Hmm I tried to add syrinx but she's not on Phab it seems.

Other question: why do we not set baudrate on the virtual interfaces?

ae added a comment.Apr 17 2018, 1:39 PM
In D15112#318277, @bz wrote:

Other question: why do we not set baudrate on the virtual interfaces?

I think first of it is historically, then it is because we don't know which value to set :)
Also there is related problem with LACP lagg: https://bugs.freebsd.org/bugzilla/show_bug.cgi?id=193953

ae added a comment.Apr 17 2018, 1:40 PM

Maybe better solution is just provide 64-bit counters for all interfaces? It seems net-snmpd does so.

This revision is now accepted and ready to land.Apr 17 2018, 1:53 PM
harti added a comment.Apr 17 2018, 2:26 PM
In D15112#318283, @ae wrote:

Maybe better solution is just provide 64-bit counters for all interfaces?
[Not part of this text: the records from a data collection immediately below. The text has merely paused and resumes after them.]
Dimethylallyl diphosphate biosynthesis in Streptomyces variegatus

Class: Isoprenoid biosynthesis. Proteins placed by automatic annotation (unreviewed entries).

Sub-pathway: dimethylallyl diphosphate from (2E)-4-hydroxy-3-methylbutenyl diphosphate
Step 1 of 1: 4-hydroxy-3-methylbut-2-enyl diphosphate reductase (EC 1.17.7.4). Genes: ispH (UK15_04855, A0A0M2GZS2)
  dimethylallyl diphosphate + 2 oxidized [2Fe-2S]-[ferredoxin] + H2O = (2E)-4-hydroxy-3-methylbut-2-enyl diphosphate + 2 reduced [2Fe-2S]-[ferredoxin] + 2 H(+) [RHEA:24825]
  isopentenyl diphosphate + 2 oxidized [2Fe-2S]-[ferredoxin] + H2O = (2E)-4-hydroxy-3-methylbut-2-enyl diphosphate + 2 reduced [2Fe-2S]-[ferredoxin] + 2 H(+) [RHEA:24488]

Sub-pathway: dimethylallyl diphosphate from isopentenyl diphosphate
Step 1 of 1: isopentenyl-diphosphate Delta-isomerase (EC 5.3.3.2). Genes: idi (UK15_12515, A0A0M2GT01)
  isopentenyl diphosphate = dimethylallyl diphosphate [RHEA:23284]
Organism: Mycolicibacterium agri. Proteins placed by automatic annotation (unreviewed entries).

Sub-pathway: dimethylallyl diphosphate from (2E)-4-hydroxy-3-methylbutenyl diphosphate
Step 1 of 1: 4-hydroxy-3-methylbut-2-enyl diphosphate reductase (EC 1.17.7.4). Genes: ispH (CQY20_05590, A0A2A7NBP0)
  isopentenyl diphosphate + 2 oxidized [2Fe-2S]-[ferredoxin] + H2O = (2E)-4-hydroxy-3-methylbut-2-enyl diphosphate + 2 reduced [2Fe-2S]-[ferredoxin] + 2 H(+) [RHEA:24488]
  dimethylallyl diphosphate + 2 oxidized [2Fe-2S]-[ferredoxin] + H2O = (2E)-4-hydroxy-3-methylbut-2-enyl diphosphate + 2 reduced [2Fe-2S]-[ferredoxin] + 2 H(+) [RHEA:24825]

Pathway: dimethylallyl diphosphate biosynthesis (isoprenoid biosynthesis) in Mycolicibacterium agri.
Dimethylallyl diphosphate biosynthesis in Glycomyces sambucus

Class: Isoprenoid biosynthesis. Proteins placed by automatic annotation (unreviewed entries).

Sub-pathway: dimethylallyl diphosphate from (2E)-4-hydroxy-3-methylbutenyl diphosphate
Step 1 of 1: 4-hydroxy-3-methylbut-2-enyl diphosphate reductase (EC 1.17.7.4). Genes: ispH (SAMN05216298_4363, A0A1G9L988), ispH (SAMN05216298_4596, A0A1G9LLY2)
  isopentenyl diphosphate + 2 oxidized [2Fe-2S]-[ferredoxin] + H2O = (2E)-4-hydroxy-3-methylbut-2-enyl diphosphate + 2 reduced [2Fe-2S]-[ferredoxin] + 2 H(+) [RHEA:24488]
  dimethylallyl diphosphate + 2 oxidized [2Fe-2S]-[ferredoxin] + H2O = (2E)-4-hydroxy-3-methylbut-2-enyl diphosphate + 2 reduced [2Fe-2S]-[ferredoxin] + 2 H(+) [RHEA:24825]

Sub-pathway: dimethylallyl diphosphate from isopentenyl diphosphate
Step 1 of 1: isopentenyl-diphosphate Delta-isomerase (EC 5.3.3.2). Genes: idi (SAMN05216298_3001, A0A1G9I3F5)
  isopentenyl diphosphate = dimethylallyl diphosphate [RHEA:23284]
Dimethylallyl diphosphate biosynthesis in Vibrio marinisediminis

Class: Isoprenoid biosynthesis. Proteins placed by automatic annotation (unreviewed entries).

Sub-pathway: dimethylallyl diphosphate from (2E)-4-hydroxy-3-methylbutenyl diphosphate
Step 1 of 1: 4-hydroxy-3-methylbut-2-enyl diphosphate reductase (EC 1.17.7.4). Genes: ispH (H2O73_19210, A0A7W2FUJ3)
  isopentenyl diphosphate + 2 oxidized [2Fe-2S]-[ferredoxin] + H2O = (2E)-4-hydroxy-3-methylbut-2-enyl diphosphate + 2 reduced [2Fe-2S]-[ferredoxin] + 2 H(+) [RHEA:24488]
  dimethylallyl diphosphate + 2 oxidized [2Fe-2S]-[ferredoxin] + H2O = (2E)-4-hydroxy-3-methylbut-2-enyl diphosphate + 2 reduced [2Fe-2S]-[ferredoxin] + 2 H(+) [RHEA:24825]
Organism: Halalkalicoccus paucihalophilus. Proteins placed by automatic annotation (unreviewed entries).

Other members. Genes: idi (HAPAU_15470, A0A151AFK7)

Pathway: dimethylallyl diphosphate biosynthesis (isoprenoid biosynthesis) in Halalkalicoccus paucihalophilus.
Organism: Morganella morganii subsp. morganii KT. Proteins placed by automatic annotation (unreviewed entries).

Sub-pathway: dimethylallyl diphosphate from (2E)-4-hydroxy-3-methylbutenyl diphosphate
Step 1 of 1: 4-hydroxy-3-methylbut-2-enyl diphosphate reductase (EC 1.17.7.4). Genes: ispH (MU9_854, M1RHT7)
  isopentenyl diphosphate + 2 oxidized [2Fe-2S]-[ferredoxin] + H2O = (2E)-4-hydroxy-3-methylbut-2-enyl diphosphate + 2 reduced [2Fe-2S]-[ferredoxin] + 2 H(+) [RHEA:24488]
  dimethylallyl diphosphate + 2 oxidized [2Fe-2S]-[ferredoxin] + H2O = (2E)-4-hydroxy-3-methylbut-2-enyl diphosphate + 2 reduced [2Fe-2S]-[ferredoxin] + 2 H(+) [RHEA:24825]

Sub-pathway: dimethylallyl diphosphate from isopentenyl diphosphate
Step 1 of 1: isopentenyl-diphosphate Delta-isomerase (EC 5.3.3.2). Genes: idi (MU9_649, M1RH86)
  isopentenyl diphosphate = dimethylallyl diphosphate [RHEA:23284]

Pathway: dimethylallyl diphosphate biosynthesis (isoprenoid biosynthesis) in Morganella morganii subsp. morganii KT.
Dimethylallyl diphosphate biosynthesis in Flavobacterium piscinae

Class: Isoprenoid biosynthesis. Proteins placed by automatic annotation (unreviewed entries).

Other members. Genes: EQG68_06035 (A0A4Q1KUG1)
Organism: Pantoea coffeiphila. Proteins placed by automatic annotation (unreviewed entries).

Sub-pathway: dimethylallyl diphosphate from (2E)-4-hydroxy-3-methylbutenyl diphosphate
Step 1 of 1: 4-hydroxy-3-methylbut-2-enyl diphosphate reductase (EC 1.17.7.4). Genes: ispH (CQW29_21420, A0A2S9I6H1)
  dimethylallyl diphosphate + 2 oxidized [2Fe-2S]-[ferredoxin] + H2O = (2E)-4-hydroxy-3-methylbut-2-enyl diphosphate + 2 reduced [2Fe-2S]-[ferredoxin] + 2 H(+) [RHEA:24825]
  isopentenyl diphosphate + 2 oxidized [2Fe-2S]-[ferredoxin] + H2O = (2E)-4-hydroxy-3-methylbut-2-enyl diphosphate + 2 reduced [2Fe-2S]-[ferredoxin] + 2 H(+) [RHEA:24488]

Sub-pathway: dimethylallyl diphosphate from isopentenyl diphosphate
Step 1 of 1: isopentenyl-diphosphate Delta-isomerase (EC 5.3.3.2). Genes: idi (CQW29_15060, A0A2S9IAJ7)
  isopentenyl diphosphate = dimethylallyl diphosphate [RHEA:23284]

Pathway: dimethylallyl diphosphate biosynthesis (isoprenoid biosynthesis) in Pantoea coffeiphila.
Organism: Oryzias javanicus. Proteins placed by automatic annotation (unreviewed entries).

Sub-pathway: dimethylallyl diphosphate from isopentenyl diphosphate
Step 1 of 1: isopentenyl-diphosphate Delta-isomerase (EC 5.3.3.2). Genes: OJAV_G00199920 (A0A3S2MGP7)
  isopentenyl diphosphate = dimethylallyl diphosphate [RHEA:23284]

Pathway: dimethylallyl diphosphate biosynthesis (isoprenoid biosynthesis) in Oryzias javanicus.
Organism: Quisquiliibacterium transsilvanicum. Proteins placed by automatic annotation (unreviewed entries).

Sub-pathway: dimethylallyl diphosphate from (2E)-4-hydroxy-3-methylbutenyl diphosphate
Step 1 of 1: 4-hydroxy-3-methylbut-2-enyl diphosphate reductase (EC 1.17.7.4). Genes: ispH (HNQ70_000860, A0A7W8HF60)
  dimethylallyl diphosphate + 2 oxidized [2Fe-2S]-[ferredoxin] + H2O = (2E)-4-hydroxy-3-methylbut-2-enyl diphosphate + 2 reduced [2Fe-2S]-[ferredoxin] + 2 H(+) [RHEA:24825]
  isopentenyl diphosphate + 2 oxidized [2Fe-2S]-[ferredoxin] + H2O = (2E)-4-hydroxy-3-methylbut-2-enyl diphosphate + 2 reduced [2Fe-2S]-[ferredoxin] + 2 H(+) [RHEA:24488]

Pathway: dimethylallyl diphosphate biosynthesis (isoprenoid biosynthesis) in Quisquiliibacterium transsilvanicum.
Organism: Bifidobacterium myosotis. Proteins placed by automatic annotation (unreviewed entries).

Sub-pathway: dimethylallyl diphosphate from (2E)-4-hydroxy-3-methylbutenyl diphosphate
Step 1 of 1: 4-hydroxy-3-methylbut-2-enyl diphosphate reductase (EC 1.17.7.4). Genes: ispH (BMYO_1004, A0A261FM41)
  dimethylallyl diphosphate + 2 oxidized [2Fe-2S]-[ferredoxin] + H2O = (2E)-4-hydroxy-3-methylbut-2-enyl diphosphate + 2 reduced [2Fe-2S]-[ferredoxin] + 2 H(+) [RHEA:24825]
  isopentenyl diphosphate + 2 oxidized [2Fe-2S]-[ferredoxin] + H2O = (2E)-4-hydroxy-3-methylbut-2-enyl diphosphate + 2 reduced [2Fe-2S]-[ferredoxin] + 2 H(+) [RHEA:24488]

Pathway: dimethylallyl diphosphate biosynthesis (isoprenoid biosynthesis) in Bifidobacterium myosotis.
Organism: Lactuca sativa
Source: MapMan bin assignment (PLAZA 5.0)

Genes assigned to this bin (1):
- Lsat_1_v5_gn_6_53100

MapMan bin: RNA biosynthesis > RNA polymerase II-dependent transcription > transcription co-activation > MEDIATOR complex > regulatory kinase module > component MED13
Identifier: 15.3.4.4.4.2
Parent terms: is a RNA biosynthesis > RNA polymerase II-dependent transcription > transcription co-activation > MEDIATOR complex > regulatory kinase module
D-galactarate degradation II

Organism: Ruegeria pomeroyi DSS-3
Source: RPOM246200Cyc 24.0 (computationally predicted pathway/genome database)

Reactions in order:
1. galactarate => 5-dehydro-4-deoxy-D-glucarate + H2O (EC 4.2.1.42; GALACTARDEHYDRA-RXN)
   enzyme: galactarate dehydratase, encoded by SPO_RS12345
2. H+ + 5-dehydro-4-deoxy-D-glucarate => CO2 + H2O + 2,5-dioxopentanoate (EC 4.2.1.41; 4.2.1.41-RXN)
   enzyme: 5-dehydro-4-deoxy-D-glucarate dehydratase, encoded by SPO_RS18015; evidence: computational, PMID 15189570
3. 2,5-dioxopentanoate + H2O + NADP+ => 2-oxoglutarate + NADPH + 2 H+ (EC 1.2.1.26; 25-DIOXOVALERATE-DEHYDROGENASE-RXN)
   enzyme: 2,5-dioxovalerate dehydrogenase, encoded by SPO_RS21135, SPO_RS21050

Genes (4): SPO_RS12345, SPO_RS18015, SPO_RS21135, SPO_RS21050

Identifier: PWY-6497
Pathway class: D-Galactarate Degradation
Evidence: computational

It seems net-snmpd does so.

I did not do this in the past because it was not possible to add or increment 64-bit counters atomically. Did this change? Instead of providing bad values I decided to follow the words of the RFC.

I did not do this in the past because it was not possible to add or increment 64-bit counters atomically. Did this change? Instead of providing bad values I decided to follow the words of the RFC.

Today kernel achieves that. The getifaddrs API guarantees to report counter values to userland atomically.

harti added a comment.May 7 2018, 12:00 PM

How does it do that? The problem is whether a 64-bit increment or add is atomic with regard to a read from another CPU.

How does it do that? The problem is whether a 64-bit increment or add is atomic with regard to a read from another CPU.

This is described in counter(9) manual page.

harti added a comment.May 8 2018, 6:25 AM

Ah, thanks. This looks fine. Then we really could go for 64-bit counters for all interfaces.